Donald Trumps Zollpolitik ist der zentrale Pfeiler seines "America First"-Versprechens. Die Strafabgaben gegen andere Länder gelten für ihn und viele seiner Wähler als Symbol der Stärke, Selbstbehauptung und wirtschaftlicher Unabhängigkeit. Jetzt aber gerät genau diese Strategie ins Wanken: Zwei Gerichte haben die Zölle für rechtswidrig erklärt. Ein Berufungsgericht hob ihre Anordnungen im Eilverfahren vorerst wieder auf.

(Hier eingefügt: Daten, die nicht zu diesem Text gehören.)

Function in Homo sapiens: malfunction (specific lentiviral short hairpin RNA-mediated PC5/6A knockdown decreases BMP-2 expression and maturation, decreases expression of squamous cell markers, and increases expression of ciliated cell markers) [Lee 2015]; physiological function (involvement of PC5/6A in squamous differentiation of human nasal epithelial cells. Overexpression of PC5/6A and BMP-2 in the human nasal epithelial cell line RPMI-2650 demonstrates that PC5/6A can activate BMP-2) [Lee 2015]; malfunction (PC6 knockdown reduces removal of alpha-dystroglycan N-terminus from endometrial epithelial cell surface and blastocyst adhesion) [Heng 2015b]; physiological function (full-length alpha-dystroglycan in the human endometrial epithelium is a barrier for embryo attachment and removal of the N-terminus by proprotein convertase 5/6 regulates receptivity. Removal of alpha-dystroglycan N-terminus is an important posttranslational control of endometrial receptivity and uterine fluid) [Heng 2015b]
Expression in Homo sapiens: down-regulated (decanoyl-Arg-Val-Lys-Arg-chloromethylketone decreases enzyme activity and expression) [Lee 2014]; up-regulated (the enzyme is up-regulated in the human endometrium specifically at the time of epithelial receptivity) [Paule 2014]; down-regulated (decanoyl-Arg-Val-Lys-Arg-chloromethylketone decreases expression of PC5/6A) [Lee 2015]
Localisation in Homo sapiens: cytoplasm [Okada 2005]; plasma membrane [Benjannet 2006]; extracellular (the endometrial PC6 is secreted into the uterine fluid) [Heng 2015a]; cell surface [Paule 2012]; extracellular [Paule 2012]
Source tissue in Homo sapiens: carotid plaque [Stawowy 2004]; myofibroblast [Stawowy 2004]; adrenal cortex [Seidah 2004]; endothelial cell [Seidah 2004, Stawowy Philip 2005]; CD4+ cell line [Seidah 2004]; endometrial cell line (decidualized and undecidualized cells) [Okada 2005]; stromal cell [Okada 2005]; macrophage [Stawowy Philip 2005]; monocyte [Stawowy Philip 2005]; umbilical vein endothelial cell line [Stawowy Philip 2005]; vascular smooth muscle cell [Stawowy Philip 2005]; A-431 cell [Essalmani 2006]; A-549 cell [Essalmani 2006]; Caco-2 cell [Essalmani 2006]; HEK-293 cell [Essalmani 2006]; HeLa cell [Essalmani 2006]; Hep-G2 cell [Essalmani 2006]; HT-1080 cell [Essalmani 2006]; HT-29 cell [Essalmani 2006, Kim 2011]; Huh-7 cell [Essalmani 2006]; HUVEC cell [Essalmani 2006]; JURKAT cell [Essalmani 2006]; LoVo cell [Essalmani 2006]; MCF-7 cell [Essalmani 2006]; NCI-H146 cell line, NCI-H345 cell line, NCI-A520 cell line, LoVo-C5 cell line, BON-1 cell line [Essalmani 2006]; optic nerve (PC5 is limited to the glia and the retina of the optic nerve head) [Fuller 2009]; retina (PC5 is limited to the glia and the retina of the optic nerve head) [Fuller 2009]; Colo-205 cell [Kim 2011]; colorectal adenocarcinoma cell [Kim 2011]; HCT-116 cell [Kim 2011]; SW-620 cell [Kim 2011]; WiDr cell [Kim 2011]; epithelium (nasal) [Lee 2014]; commercial preparation (recombinant enzyme) [Heng 2015a]; uterine endometrium (high enzyme expression level during receptive phase) [Heng 2015a]; uterus [Heng 2015a]; HEC-1-A cell [Paule 2012]; uterine endometrium [Paule 2012]; uterine endometrium (the enzyme is up-regulated in the human endometrium specifically at the time of epithelial receptivity) [Paule 2014]; nasal epithelium cell line (significant increase in the expression of PC5/6A in a retinoic acid deficiency-induced squamous metaplasia model of cultured human nasal epithelial cells) [Lee 2015]; nasal polyp (highly expressed in metaplastic squamous epithelium of human nasal polyps) [Lee 2015]
Variants in Homo sapiens: stable knockout of the enzyme in HEC-1-A cells by specific siRNA [Paule 2012]; knockout of the enzyme by siRNA [Paule 2014]
Molecular weight in Homo sapiens: 117000 Da (SDS-PAGE, PC5-A isoform) [Seidah 2004]; 170000 Da (SDS-PAGE, PC5-B isoform) [Seidah 2004]; 65000 Da (Western blot analysis, C-terminally truncated form in decidualized endometrial stromal cells) [Okada 2005]; 117000 Da (Western blot analysis, mature form in decidualized endometrial stromal cells) [Okada 2005]; 126000 Da (Western blot analysis, proform in decidualized endometrial stromal cells) [Okada 2005]
Cloning in Homo sapiens: expressed in HEK-293 cells [Benjannet 2006]; expressed in Schneider 2 cells [Fugere 2007]; expressed in CHO cells [Kim 2011]; real-time RT-PCR enzyme expression analysis in wild-type and enzyme knockout HEC-1-A cells [Paule 2012]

Was nach juristischen Detailfragen klingt, könnte sich als politische Zäsur entpuppen. Denn die Urteile stellen nicht nur Trumps Wirtschaftskurs infrage. Sie berühren den Kern seines Machtverständnisses. Was bedeutet das für die USA, die Märkte und die Demokratie? Im Gespräch mit t-online warnt der Ökonom Rüdiger Bachmann vor zu früher Entwarnung.

t-online: Herr Bachmann, gleich zwei Gerichte – das Handelsgericht in New York und ein Bundesgericht in Washington – haben Donald Trumps Zollpolitik deutlich zurückgewiesen. Ist damit jetzt alles gut?

Rüdiger Bachmann: Nein, alles gut ist deshalb weiterhin nichts. Natürlich war das aber erst einmal eine gute Nachricht, auch für die Märkte, die entsprechend positiv reagiert haben. Die Urteile richteten sich schließlich nicht nur gegen eine einzelne Maßnahme von Trump. Im Prinzip wurden sämtliche seiner Zölle, insbesondere die 10-Prozent-Basiszölle, aufgehoben. Übrig geblieben sind nur noch die Zölle aus Gründen der nationalen Sicherheit, etwa auf Autos und Stahl. Das ist eine deutliche juristische Niederlage für Trumps Zollpolitik und ökonomisch zunächst einmal erfreulich.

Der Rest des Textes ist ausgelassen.